Мне случалось видеть, как она проходит мимо кафе или просто открытого окна, и из него вдруг выплывает фраза типа: «Лучше ударь меня, но не уходи», – и замечала при этом, как одной рукой она хватается за спасительную веревку, брошенную ей восемь лет назад на Пятой авеню, а другую, сжатую в кулак, засовывает в карман пальто. Не знаю, как это у нее получалось – добиться равновесия двумя такими разными жестами. Но не она одна этим занималась, и не она одна терпела поражение. Отделить барабаны Пятой авеню от мелодий, вибрирующих ниже пояса всеми своими пиано и крутящихся на каждом граммофоне, было невозможно. Невозможно. Впрочем, бывают и тихие ночи, когда не слышно машин, пьяниц, младенцев, плачем зовущих маму, и Алиса может открывать окна, сколько ее душе угодно, и ничего не слышать.

Удивляясь полной тишине, она ложится опять, но стоит ей перевернуть подушку про хладной стороной вверх и уютненько прижаться к ней щекой, как начинает сама по себе звучать в голове – никто ее не звал – строчка из песенки, невесть где подцепленной. «Был я молоденький, в самом соку, ел, что ни день, барбекю». Слова жадные, беспечные, распущенные, невыносимые, но от них никак не избавиться, ведь за ними барабаны Пятой авеню, держащие их как на ладони.

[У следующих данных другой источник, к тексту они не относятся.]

Alanine and Aspartate Metabolism in Gracilibacillus orientalis CGMCC 1 4250
Subsystem of EMBL GEMs Gracilibacillus orientalis CGMCC 1 4250, a genome-scale metabolic model of Gracilibacillus orientalis CGMCC 1 4250. It holds 6 reactions and 9 genes.
The model file names no subsystems; reactions are grouped by the subsystem or pathway that their identifiers have in BiGG, VMH, KEGG or MetaCyc.

- L-Alanine ⇌ D-Alanine in the cytosol. Alanine racemase (EC 5.1.1.1), encoded by WP_091485312.1 or WP_091485622.1.
- 2-Oxoglutarate + L-Alanine ⇌ L-Glutamate + Pyruvate in the cytosol. L-alanine transaminase (EC 2.6.1.2), encoded by WP_091482593.1.
- 2-Oxoglutarate + L-Aspartate ⇌ L-Glutamate + Oxaloacetate in the cytosol. Aspartate transaminase (EC 2.6.1.1), encoded by WP_091481884.1 or WP_091483479.1.
- L-Asparagine + H2O → L-Aspartate + Ammonium in the cytosol. L-asparaginase (EC 3.5.1.38), encoded by WP_091483430.1.
- L-Aspartate + ATP + L-Glutamine + H2O → AMP + L-Asparagine + L-Glutamate + H+ + Diphosphate in the cytosol. Asparagine synthase (glutamine-hydrolysing) (EC 6.3.5.4), encoded by WP_091479984.1 or WP_091486653.1.
- L-Aspartate + H2O + O2 → Hydrogen peroxide + Ammonium + Oxaloacetate in the cytosol. L-aspartate oxidase (EC 1.4.3.2), encoded by WP_091484109.1.

Genes: WP_091485312.1, WP_091485622.1, WP_091482593.1, WP_091483430.1, WP_091479984.1, WP_091486653.1, WP_091484109.1, WP_091481884.1, WP_091483479.1
Vang05g03750, Vang0033ss00460, Vang11g00210, Vang0489s00050, Vang0010ss02340, Vang0039ss00930, Vang0640s00020, Vang10g00700, Vang0505s00100, Vang11g11080, Vang0026ss00610, Vang06g23550, Vang05g04040, Vang03g05680, Vang11g03270, Vang06g15080, Vang04g12020, Vang0022ss01910, Vang03g13580, Vang11g18450, Vang0206s00280, Vang09g04540, Vang01g12340, Vang02g15770, Vang09g01860,
Vang06g09080, Vang02g12820, Vang01g03930, Vang04g17960, Vang0429s00040, Vang0164s00360, Vang08g05030, Vang01g12330, Vang11g13970, Vang0164s00210, Vang04g10230, Vang03g11940, Vang0172s00590, Vang08g01300, Vang06g17440, Vang02g08940, Vang06g04670, Vang05g08420, Vang1330s00010, Vang0032ss01310, Vang05g00180, Vang03g03230, Vang1031s00020, Vang09g02240, Vang11g08930,
Vang0322s00120, Vang11g18350, Vang05g10630, Vang07g06590, Vang01g01830, Vang1577s00010, Vang0159s00560, Vang02g11550, Vang0010ss02900, Vang01g09530, Vang03g12220, Vang05g00620, Vang03g13450, Vang06g02820, Vang02g10100, Vang03g10500, Vang02g00610, Vang03g10560, Vang0502s00010, Vang0537s00060, Vang04g05440, Vang0084s00330, Vang07g07280, Vang0021ss00810, Vang0729s00030,
Vang11g08380, Vang0363s00030, Vang01g18290, Vang2093s00010, Vang01g16930, Vang05g00780, Vang04g03620, Vang0041ss00640, Vang07g04790, Vang04g09370, Vang03g11140, Vang0182s00290, Vang07g04660, Vang06g23820, Vang06g17000, Vang0022ss00260, Vang02g09080, Vang05g02430, Vang07g07220, Vang0002ss01700, Vang0452s00020, Vang0033ss01710, Vang06g16580, Vang01g17080, Vang03g01150
LOC103872855, LOC103873735, LOC103864289, LOC103833989, LOC103857938, LOC103874620, LOC103845425, LOC103838684, LOC103868550, LOC103846984, LOC103860706, LOC103844622, LOC103853040, TRNAN-GUU, LOC103859167, LOC103845001, LOC103829223, LOC103851196, LOC103874572, LOC103833309, LOC103864840, LOC103873237, LOC103875430, LOC103855131, LOC103861763,
LOC103870026, LOC103850359, LOC103869694, LOC103829804, LOC103837052, LOC103866460, LOC103830945, LOC103872715, LOC103844756, LOC103858297, LOC103838718, LOC103839763, LOC103874834, LOC103829456, LOC103875300, LOC103849640, LOC103859457, LOC103860871, LOC103832104, LOC103855112, LOC103831720, LOC103832949, LOC103838923, LOC103841121, TRNAT-UGU,
LOC103851795, LOC103850981, LOC103863504, LOC103844259, LOC103847008, LOC103868182, LOC103871070, LOC103847272, LOC103852711, LOC103863315, LOC103866990, LOC103850680, LOC103871546, LOC103836454, TRNAS-GCU, LOC103839113, LOC103843672, LOC103868759, LOC103851782, LOC103828930, LOC103865591, LOC103850250, TRNAI-AAU, LOC103833848, LOC103856291,
LOC103866490, LOC103874437, LOC103870624, LOC103854519, LOC103837603, LOC103840181, LOC103847999, LOC103872080, LOC103847487, LOC103834517, LOC103831331, LOC103867269, LOC103850180, LOC103865365, LOC103838295, LOC103827885, LOC103835262, LOC103869757, LOC103860126, LOC103835935, LOC103834506, LOC103839174, LOC103863977, LOC103851079, LOC103839028,
LOC103846904, LOC103853579, LOC103845041, LOC103870011, LOC103831094, LOC103836952, LOC103850699, LOC103865810, LOC103847069, LOC103846231, LOC103858791, LOC103851790, LOC103859327, LOC103830761, LOC103868138, LOC103833325, LOC103864799, LOC103833650, LOC103845525, LOC103862375, LOC103859753, LOC103839464, LOC103849384, LOC103855586, LOC103870939,
LOC103832884, LOC103874515, LOC103850158, LOC103860133, LOC103860409, LOC103834856, LOC103849865, LOC103850306, LOC103853334, LOC103847225, LOC103840216, LOC103853694, LOC103846293, LOC103844234, LOC103827958, LOC103830398, LOC103862001, LOC103836284, LOC103841549, LOC103840580, LOC103866118, LOC103832299, LOC103841647, LOC103837505, LOC103842224,
LOC103853276, LOC103871526, LOC103863244, LOC103874109, LOC103831211, LOC103875289, LOC103843783, LOC103843760, LOC103842778, LOC103870318, LOC103856483, LOC103855111, LOC103865814, LOC103856901, LOC103867473, LOC103852638, LOC103860407, LOC103865503, LOC103868618, LOC103842355, LOC103855115, LOC103830447, LOC103867125, LOC103873950, LOC103869034,
LOC103863384, LOC103867904, LOC103845218, LOC103868442, LOC103845825, LOC103839449, LOC103837852, LOC103842257, LOC103848590, LOC103868757, LOC103850833, LOC103867056, LOC103860386, LOC103868369, LOC103867589, LOC103858689, LOC103840977, LOC103859011, LOC103854781, LOC103831113, LOC103855622, LOC103863750, LOC103833656, LOC103836220, LOC103855882,
LOC103842791, LOC103870976, LOC103862481, LOC103846099, LOC103834960, LOC103853592, LOC103839609, LOC103853549, LOC103862623, LOC103856053, LOC103848686, LOC103853279, LOC103855636, LOC103842762, LOC103858369, LOC103870970, LOC103842632, LOC103851837, LOC103846474, LOC103864356, TRNAE-UUC, LOC103861412, LOC103873979, LOC103831380, LOC103843674,
LOC103849404, LOC103863428, LOC103831878, LOC103835791, LOC103842129, LOC103865151, LOC103849308, LOC103838090, LOC103833414, LOC103842934, LOC103864537, LOC103852792, LOC103865183, LOC103838077, LOC103846085, LOC103873653, LOC103854963, LOC103875109, LOC103830395, LOC103862407, LOC103851941, LOC103867528, LOC103837897, LOC103852060, LOC103829546,
LOC103855656, LOC103857365, LOC103832767, LOC103849980, LOC103843280, LOC103855762, LOC103845590, LOC103860557, LOC103830527, LOC103856187, LOC103867708, LOC103841269, LOC103845095, LOC103870662, LOC103864160, LOC103874979, LOC103849072, LOC103870544, LOC103842689, LOC103865724, LOC103832540, LOC103832579, LOC103844605, LOC103827938, LOC103846579,
LOC103831397, LOC103851867, LOC103846783, LOC103861296, TRNAI-UAU, LOC103846898, LOC103827735, LOC103849481, LOC103857402, LOC103865051, LOC103837776, LOC103836645, LOC103846377, LOC103858359, LOC103866088, LOC103856545, LOC103861600, LOC103865589, LOC103862123, LOC103852879, LOC103844285, LOC103868649, LOC103843028, LOC103861081, TRNAT-CGU,
LOC103836249, LOC103868925, LOC103842629, LOC103866931, LOC103834191, LOC103833577, LOC103827987, LOC103854252, LOC103842486, LOC103847083, LOC103844063, LOC103828885, LOC103856784, LOC103835315, LOC103866962, LOC103839370, LOC103838340, LOC103866322, LOC103867329, LOC103840688, LOC103866446, LOC103865942, LOC103837370, LOC103850296, LOC103842746,
LOC103831116, LOC103829277, LOC103869801, LOC103843684, LOC103871347, LOC103852670, LOC103860784, LOC103856959, LOC103836401, LOC103831766, LOC103840906, LOC103841960, LOC103847598, LOC103862491, LOC103860081, LOC103830592, LOC103867633, LOC103829886, LOC103845185, LOC103856830, LOC103841694, LOC103873463, LOC103832494, LOC103845685, LOC103854383,
LOC103833554, LOC103864699, TRNAV-CAC, LOC103828051, LOC103851911, LOC103854273, LOC103859100, LOC103864114, LOC103846860, LOC103842935, LOC103855502, LOC103870860, LOC103834543, LOC103864733, LOC103851547, LOC103840671, LOC103873137, LOC103871618, LOC103854661, LOC103833738, LOC103840244, LOC103866480, LOC103860847, LOC103856780, LOC103872590,
LOC103836977, LOC103842255, LOC103869122, LOC103853457, LOC103853337, LOC103870843, LOC103841026, LOC103839718, LOC103845276, LOC103848240, LOC103831810, LOC103828898, LOC103839979, LOC103854216, TRNAQ-UUG, LOC103870973, LOC103863920, LOC103863965, LOC103833745, LOC103856164, LOC103841722, LOC103857441, LOC103845810, LOC103857084, LOC103865774,
Organism: Oleispira antarctica RB-8. Proteins placed by automatic annotation (unreviewed entries).

Sub-pathway: 2-oxobutanoate from L-threonine
Step 1 of 1: threonine ammonia-lyase (EC 4.3.1.19). Genes: ilvA (OLEAN_C35420, R4YUA1)
  L-threonine = 2-oxobutanoate + NH4(+) [RHEA:22108]

Sub-pathway: L-isoleucine from 2-oxobutanoate
Step 1 of 4: acetolactate synthase (EC 2.2.1.6). Genes: ilvB (OLEAN_C06020, R4YNP9), ilvH (OLEAN_C06030, R4YRP3)
  2 pyruvate + H(+) = (2S)-2-acetolactate + CO2 [RHEA:25249]
Step 2 of 4: ketol-acid reductoisomerase (NADP(+)) (EC 1.1.1.86); ketol-acid reductoisomerase [NAD(P)(+)] (EC 1.1.1.383). Genes: ilvC (OLEAN_C04020, R4YN97)
  (2R)-2,3-dihydroxy-3-methylbutanoate + NADP(+) = (2S)-2-acetolactate + NADPH + H(+) [RHEA:22068]
  (2R,3R)-2,3-dihydroxy-3-methylpentanoate + NADP(+) = (S)-2-ethyl-2-hydroxy-3-oxobutanoate + NADPH + H(+) [RHEA:13493]
Step 3 of 4: dihydroxy-acid dehydratase (EC 4.2.1.9). Genes: ilvD (OLEAN_C01820, R4YMP7)
  (2R)-2,3-dihydroxy-3-methylbutanoate = 3-methyl-2-oxobutanoate + H2O [RHEA:24809]
  (2R,3R)-2,3-dihydroxy-3-methylpentanoate = (S)-3-methyl-2-oxopentanoate + H2O [RHEA:27694]
Step 4 of 4: branched-chain-amino-acid transaminase (EC 2.6.1.42). Genes: ilvE (OLEAN_C01500, R4YJC0)
  L-leucine + 2-oxoglutarate = 4-methyl-2-oxopentanoate + L-glutamate [RHEA:18321]
  L-isoleucine + 2-oxoglutarate = (S)-3-methyl-2-oxopentanoate + L-glutamate [RHEA:24801]
  L-valine + 2-oxoglutarate = 3-methyl-2-oxobutanoate + L-glutamate [RHEA:24813]

Pathway: L-isoleucine biosynthesis (amino-acid biosynthesis) in Oleispira antarctica RB-8.
L-isoleucine biosynthesis in Terasakiispira papahanaumokuakeensis

Class: Amino-acid biosynthesis. Proteins placed by automatic annotation (unreviewed entries).

Sub-pathway: 2-oxobutanoate from L-threonine
Step 1 of 1: threonine ammonia-lyase (EC 4.3.1.19). Genes: ilvA (BFW38_08100, A0A1E2V9K9), ilvA (BFW38_15660, A0A1E2VCP8)
  L-threonine = 2-oxobutanoate + NH4(+) [RHEA:22108]

Sub-pathway: L-isoleucine from 2-oxobutanoate
Step 1 of 4: acetolactate synthase (EC 2.2.1.6). Genes: BFW38_14345 (A0A1E2VC56), BFW38_14340 (A0A1E2VCF8)
  2 pyruvate + H(+) = (2S)-2-acetolactate + CO2 [RHEA:25249]
Step 2 of 4: ketol-acid reductoisomerase (NADP(+)) (EC 1.1.1.86); ketol-acid reductoisomerase [NAD(P)(+)] (EC 1.1.1.383). Genes: ilvC (BFW38_14330, A0A1E2VBZ3)
  (2R)-2,3-dihydroxy-3-methylbutanoate + NADP(+) = (2S)-2-acetolactate + NADPH + H(+) [RHEA:22068]
  (2R,3R)-2,3-dihydroxy-3-methylpentanoate + NADP(+) = (S)-2-ethyl-2-hydroxy-3-oxobutanoate + NADPH + H(+) [RHEA:13493]
Step 3 of 4: dihydroxy-acid dehydratase (EC 4.2.1.9). Genes: ilvD (BFW38_01135, A0A1E2V5R8)
  (2R,3R)-2,3-dihydroxy-3-methylpentanoate = (S)-3-methyl-2-oxopentanoate + H2O [RHEA:27694]
  (2R)-2,3-dihydroxy-3-methylbutanoate = 3-methyl-2-oxobutanoate + H2O [RHEA:24809]
Step 4 of 4: branched-chain-amino-acid transaminase (EC 2.6.1.42). Genes: BFW38_11805 (A0A1E2VAS0)
  L-valine + 2-oxoglutarate = 3-methyl-2-oxobutanoate + L-glutamate [RHEA:24813]
  L-leucine + 2-oxoglutarate = 4-methyl-2-oxopentanoate + L-glutamate [RHEA:18321]
  L-isoleucine + 2-oxoglutarate = (S)-3-methyl-2-oxopentanoate + L-glutamate [RHEA:24801]
Organism: Nocardia huaxiensis. Proteins placed by automatic annotation (unreviewed entries).

Sub-pathway: 2-oxobutanoate from L-threonine
Step 1 of 1: threonine ammonia-lyase (EC 4.3.1.19). Genes: ilvA (H0264_16815, A0A7D6VNH3)
  L-threonine = 2-oxobutanoate + NH4(+) [RHEA:22108]

Sub-pathway: L-isoleucine from 2-oxobutanoate
Step 1 of 4: acetolactate synthase (EC 2.2.1.6). Genes: iolD (H0264_19250, A0A7D6V9L8), H0264_33240 (A0A7D6VA02), gcl (H0264_26690, A0A7D6VCC2), H0264_00415 (A0A7D6VER9), ilvN (H0264_33235, A0A7D6VHY7)
  2 pyruvate + H(+) = (2S)-2-acetolactate + CO2 [RHEA:25249]
Step 2 of 4: ketol-acid reductoisomerase (NADP(+)) (EC 1.1.1.86); ketol-acid reductoisomerase [NAD(P)(+)] (EC 1.1.1.383). Genes: ilvC (H0264_33230, A0A7D6ZVZ5)
  (2R)-2,3-dihydroxy-3-methylbutanoate + NADP(+) = (2S)-2-acetolactate + NADPH + H(+) [RHEA:22068]
  (2R,3R)-2,3-dihydroxy-3-methylpentanoate + NADP(+) = (S)-2-ethyl-2-hydroxy-3-oxobutanoate + NADPH + H(+) [RHEA:13493]
Step 3 of 4: dihydroxy-acid dehydratase (EC 4.2.1.9). Genes: ilvD (H0264_33250, A0A7D6V9Z6)
  (2R)-2,3-dihydroxy-3-methylbutanoate = 3-methyl-2-oxobutanoate + H2O [RHEA:24809]
  (2R,3R)-2,3-dihydroxy-3-methylpentanoate = (S)-3-methyl-2-oxopentanoate + H2O [RHEA:27694]
Step 3 of 4: dihydroxy-acid dehydratase (EC 4.2.1.9). Genes: ilvD (H0264_19315, A0A7D6Z615)
  (2R,3R)-2,3-dihydroxy-3-methylpentanoate = (S)-3-methyl-2-oxopentanoate + H2O [RHEA:27694]
  (2R)-2,3-dihydroxy-3-methylbutanoate = 3-methyl-2-oxobutanoate + H2O [RHEA:24809]
Step 4 of 4: branched-chain-amino-acid transaminase (EC 2.6.1.42). Genes: H0264_15865 (A0A7D6Z5I3)
  L-isoleucine + 2-oxoglutarate = (S)-3-methyl-2-oxopentanoate + L-glutamate [RHEA:24801]
  L-leucine + 2-oxoglutarate = 4-methyl-2-oxopentanoate + L-glutamate [RHEA:18321]
  L-valine + 2-oxoglutarate = 3-methyl-2-oxobutanoate + L-glutamate [RHEA:24813]

Pathway: L-isoleucine biosynthesis (amino-acid biosynthesis) in Nocardia huaxiensis.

Что касается племянницы… Алиса взялась за ее воспитание летом 1917, и хотя первым воспоминанием девочки после приезда из Сент-Луиса был парад, на который повела ее тетка словно на похоронный марш в память родителей, у Доркас остались иные впечатления. Пока тетка тревожилась о том, как бы скрыть от сердца, что там делается ниже, и как бы сделать так, чтобы всем приказывала голова, Доркас полеживала у себя на шенилевом покрывале и радовалась, что нет такого места на свете, где бы поблизости кто-нибудь не хрустел лакричными леденцами, не тренькал по белым клавишам, не стучал в крепко натянутые шкуры и не дул бы изо всех сил в трубу, а знающая про все на свете женщина пела: «И кто меня удержит а у тебя хороший ключик да замочная скважинка не та принеси-ка этот ключик не подойдет ли он сюда», – или что-нибудь в этом духе.

Устойчивая к суровости теткиного воспитания, Доркас думала, что вот это и есть вся жизнь, та, что ниже пояска на платье. Барабаны на параде были только вступительной частью, первым словом тайного приказа. А вовсе не спасательной веревкой единения, дисциплины и преодоления. Она запомнила их как начало – начало чего-то такого, пока непонятного, что ей следовало завершить.